MONDAY SHIFT 05/18/2020

Welcome back to the Street Parking Vault. This is the workout of the day today - but also the TWENTIETH workout in the 25 weekly workout series - The Street Parking Vault!  Perform ANY VERSION (including SHIFT) of this workout and record your score before 5pm PST on Saturday - May 23 to receive credit for participating this week!
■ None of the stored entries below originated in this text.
One subsystem of sve_target_model_sco (kaist-sbml/gem), a genome-scale metabolic model of an organism or community that the file does not name: 3 reactions and 7 genes.

1. Penicillin hydrolase
   H2O + Penicillin <=> Penicilloic  (cytoplasm)
   Genes: SVEN_RS01450 or SVEN_RS00395 or SVEN_RS26415 or SVEN_RS06310 or SVEN_RS14765

2. Acyl-CoA:isopenicillin N N-acyltransferase
   CoA + L-2-aminoadipate + Penicillin + H+ <=> Isopenicillin + H2O + acyl-CoA  (cytoplasm)
   Genes: SVEN_RS00190

3. cephalosporin C:oxygen oxidoreductase (deaminating)
   Ammonium + Hydrogen peroxide + (7R)-7-(5-Carboxy-5-oxopentanoyl)aminocephalosporinate <=> Cephalosporin + H2O + O2  (cytoplasm)
   Genes: SVEN_RS35350

Subsystem: Penicillin and cephalosporin biosynthesis
W291_S157.asm1 (Gibbons-Lab/2023_cdiff_venturelli): Membrane Lipid Metabolism
Organism: an organism or community that the file does not name
5 reactions and 9 genes.
The model file names no subsystems; reactions are grouped by the subsystem or pathway that their identifiers have in BiGG, VMH, KEGG or MetaCyc.

- Acetyl-CoA + ATP + Bicarbonate => ADP + H+ + Malonyl CoA + Phosphate in the cytosol. Acetyl-CoA carboxylase (EC 6.4.1.2), encoded by W291_S157_k141_71_152 and W291_S157_k141_71_153 and W291_S157_k141_71_154 and W291_S157_k141_71_155. Rhea 11308, 11309; KEGG R00742; MetaNetX MNXR95219.
- Acetyl-CoA + Oxalate <=> Acetate + Oxalyl-CoA in the cytosol. Acetyl-CoA:oxalate CoA-transferase, encoded by W291_S157_k141_93_17.
- (S)-3-Hydroxybutanoyl-CoA + NAD+ => Acetoacetyl-CoA + H+ + NADH in the cytosol. 3-hydroxyacyl-CoA dehydrogenase (acetoacetyl-CoA) (EC 1.1.1.35), encoded by W291_S157_k141_139_175. Rhea 30799, 30800; KEGG R01975; MetaNetX MNXR100541.
- Butanoyl-CoA + FAD => Crotonoyl-CoA + FADH2 in the cytosol. Acyl-CoA dehydrogenase (butanoyl-CoA) (EC 1.3.3.6, 1.3.8.1, 1.3.8.7, 1.3.99.-, 1.3.99.3), no gene assigned. Rhea 24004, 24005; KEGG R01175; MetaNetX MNXR95302.
- Crotonoyl-CoA + FADH2 => Butanoyl-CoA + FAD in the cytosol. Acyl-CoA dehydrogenase (butanoyl-CoA), encoded by W291_S157_k141_139_177 or W291_S157_k141_139_178 or W291_S157_k141_139_179.

Genes: W291_S157_k141_71_152, W291_S157_k141_71_153, W291_S157_k141_71_154, W291_S157_k141_71_155, W291_S157_k141_139_177, W291_S157_k141_139_178, W291_S157_k141_139_179, W291_S157_k141_93_17, W291_S157_k141_139_175
Lactobacillus paracasei NRIC 1981 (Tjmoutinho/Lactobacillus): Exchange and demand reactions
Organism: Lacticaseibacillus paracasei NRIC 1981
108 reactions.

Boundary reactions, extracellular, both ways: H+; L-methionine R-oxide; Pb; Glycine; L-alanylglycine; ala-L-Thr-L; ala-L-glu-L; Salicin; Cd2+; GLUM; D-Fructose; Glycerol-3-phosphate; H2O; Cu2+; D-Mannitol; Cys-Gly; GLCN; NH3; hexanesulfonate; Fe2+; Maltose; Glycerol; Gly-Met; Phosphate; L-Methionine; Choline sulfate; Zn2+; Choline; ala-L-asp-L; Sucrose; Melibiose; ethanesulfonate; Dulcose; Taurine; 2-keto-3-deoxygluconate; Gly-Phe; D-Serine; L-Serine; Xylose; D-Methionine; N-Acetyl-D-glucosamine; Butyro-betaine; Gly-Cys; Ursin; LACT; XAN; Gly-Gln; Riboflavin; Amylotriose; Sorbitol; D-Alanine; Mg; D-Mannose; Thyminose; Isethionate; butanesulfonate; L-Lysine; BET; Gly-Tyr; fe3; Na+; L-Proline; Mn2+; Co2+; ARSENOBETAINE; L-Methionine S-oxide; Hg2+; Ala-Leu; L-Cysteate; gly-asp-L; D-Glucose; MOPS; TRHL; D-Ribose; crotonobetaine; Sulfoacetate; gly-pro-L; Maltohexaose; Gly-Leu; O2; gly-glu-L; methanesulfonate; Ala-Gln; Uracil; L-Glutamine; met-L-ala-L; gly-asn-L; K+; Ala-His; Thiamin; CELB; L-Inositol; CO2; L-Isoleucine; L-Tryptophan; Folate; Heme; Nicotinamide ribonucleotide; L-Valine; Sulfate; PAN; ocdca; Spermidine; Ca2+; Menaquinone 7; Cl-; L-Arginine.
Boundary reactions, cytosol, both ways: Biomass.
Citrate cycle (TCA cycle) in Actinobaculum sp. oral taxon 183
Subsystem of 712888.0 (lanl/friendlyNets), a genome-scale metabolic model of Actinobaculum sp. oral taxon 183. It holds 6 reactions and 5 genes.
The model file names no subsystems; reactions are grouped by the subsystem or pathway that their identifiers have in BiGG, VMH, KEGG or MetaCyc.

1. (S)-malate:NAD+ oxidoreductase (rxn00248_c0), EC 1.1.1.299, 1.1.1.37
   L-Malate + NAD ⇌ NADH + Oxaloacetate + H+  (cytosol)
   Genes: ERH14731.1

2. Succinate:CoA ligase (ADP-forming) (rxn00285_c0), EC 6.2.1.5
   ATP + CoA + Succinate → ADP + Phosphate + Succinyl-CoA  (cytosol)
   Genes: ERH17532.1 and ERH17533.1

3. succinyl-CoA:enzyme N6-(dihydrolipoyl)lysine S-succinyltransferase (rxn01872_c0), EC 2.3.1.61
   Succinyl-CoA + Dihydrolipoamide ⇌ CoA + S-Succinyldihydrolipoamide  (cytosol)
   Genes: ERH18794.1

4. 3-Carboxy-1-hydroxypropyl-ThPP:lipoamde (rxn02376_c0), EC 1.2.4.2
   3-Carboxy-1-hydroxypropyl-ThPP + Lipoamide ⇌ S-Succinyldihydrolipoamide + TPP  (cytosol)
   Genes: ERH18794.1

5. 2-Oxoglutarate:Thiamin diphosphate 2-oxidoreductase(decarboxylating (rxn00441_c0), EC 1.2.4.2
   2-Oxoglutarate + TPP + H+ → CO2 + 3-Carboxy-1-hydroxypropyl-ThPP  (cytosol)
   Genes: ERH18794.1

6. (S)-malate hydro-lyase (fumarate-forming) (rxn00799_c0), EC 4.2.1.2
   L-Malate ⇌ H2O + Fumarate  (cytosol)
   Genes: ERH19610.1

The 25 Vault workouts will each come up TWICE per year. Collect a score in the weekly time window for all 25 - and get a can't be bought Street Parking Vault T-Shirt! For more info - check out the Members Only Website!

SHIFT WARM UP
SHIFT WORKOUT

15 Min AMRAP
(As Many Rounds and Reps as Possible in 15 Min)

20 Alternating Lunges
20 Skip Overs / Single Unders
10 Push Ups
20 Skip Overs / Single Unders

No weight needed today!

Score: Total Number of Completed Rounds + Any Additional Reps
Goal: 6 Rounds +

For this workout, you will start with 20 alternating lunges, followed by 20 skip overs or single unders, 10 push-ups, and another 20 skip overs or single unders until 15 minutes are up!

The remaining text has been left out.